FA, meet F-O … Over the preceding decade, Germany denuclearized and, in so doing, unilaterally disarmed itself of sovereign electrons. The country shut down 17 reactors that once provided a third of its power, starving its industrial base, increasing carbon intensity vs. the keep-them-running counterfactual, backfilling the gap with coal and imported gas, and then FAFO’ing when the gas was weaponized by Moscow, or more recently, held up in the Strait of Hormuz.

And now? A couple weeks ago, Germany’s energy minister called the nuclear phase-out “a huge mistake.” The same could be said of other rich, industrialized societies whose rulers talked themselves into denuclearizing in recent decades — and are now scrambling to memory-hole this choice and reverse course ASAP.

Something is happening everywhere all at once…

The Energy Department has been bull-posting about the “nuclear renaissance” on main for months now…. And last week, if you keyword-searched the phrase, you would have gotten hits from the Texas Governor, DOE, and a Wall Street bank.

A new global nuclear consensus has taken hold, as was made evidently clear over the span of ~100 hours last week:

  • NEW ENGLAND: On Tuesday, the region’s six governors signed a joint commitment to keep their existing reactors online and advance new sites.
  • TEXAS: On Wednesday, Lone Star State opened applications for a $350M fund to pull reactor manufacturing and fuel-cycle capacity into the state.
  • CALIFORNIA: On Thursday, Diablo Canyon, once slated for closure, won NRC license renewal through 2045.
(Ryan here…folks, as someone who’s spent 90+% of his life in Texas or New England, trust me — you don’t see these two places agree on much.)

What happened?

Diablo Canyon, California’s largest clean power source, will remain online for two more decades.

The 180° turns in Berlin, Brussels, Sacramento, Washington, and elsewhere all amount to an admission that the denuclearization agenda was driven by something other than decarbonization, that clean baseload power shouldn’t be taken for granted, and that these rich societies will now pay the price to rebuild the thing they talked themselves into blowing up (in some cases, literally).

Even as you blow up a good thing you had going, others will keep building while you’re crashing out. China approved 10+ new reactor starts per year for four straight years and now accounts for 62% of all new construction globally — building at ~$2.50/watt in five years, versus ~$15/watt and a decade at Vogtle, America’s only new-build this century.

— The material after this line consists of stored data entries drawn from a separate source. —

Glyoxylate and dicarboxylate metabolism in Mycobacterium aurum NCTC 10437
Subsystem of EMBL GEMs Mycobacterium aurum NCTC 10437, a genome-scale metabolic model of Mycobacterium aurum NCTC 10437. It holds 3 reactions and 5 genes.
The model file names no subsystems; reactions are grouped by the subsystem or pathway that their identifiers have in BiGG, VMH, KEGG or MetaCyc.

1. Glycolate oxidase (GLYCTO1), EC 1.1.3.15
   Glycolate + O2 -> Glyoxylate + Hydrogen peroxide  (cytosol)
   Genes: WP_048632779.1 or WP_048633394.1

2. Glyoxylate oxidase (GLXO1)
   Glyoxylate + H2O + Nicotinamide adenine dinucleotide -> 2 H+ + Nicotinamide adenine dinucleotide - reduced + Oxalate  (cytosol)
   Genes: WP_048630113.1 or WP_048632583.1

3. Glyoxylate dehydrogenase (GLXO3r), EC 1.2.3.5
   Glyoxylate + H2O + O2 -> H+ + Hydrogen peroxide + Oxalate  (cytosol)
   Genes: WP_048630581.1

THE GOOD NEWS: America still operates the world’s largest civilian reactor fleet, has the deepest capital pools, and there are price-insensitive buyers (hyperscalers) lining up to take whatever they can get, as the AI Supercycle, electrification, and reindustrialization pull grid growth out of a decade-long flatline. Last but not least, the political will to build has clearly arrived. Now for the hard part of rediscovering the lost art (and tribal knowledge) of building big reactors on schedule and on budget.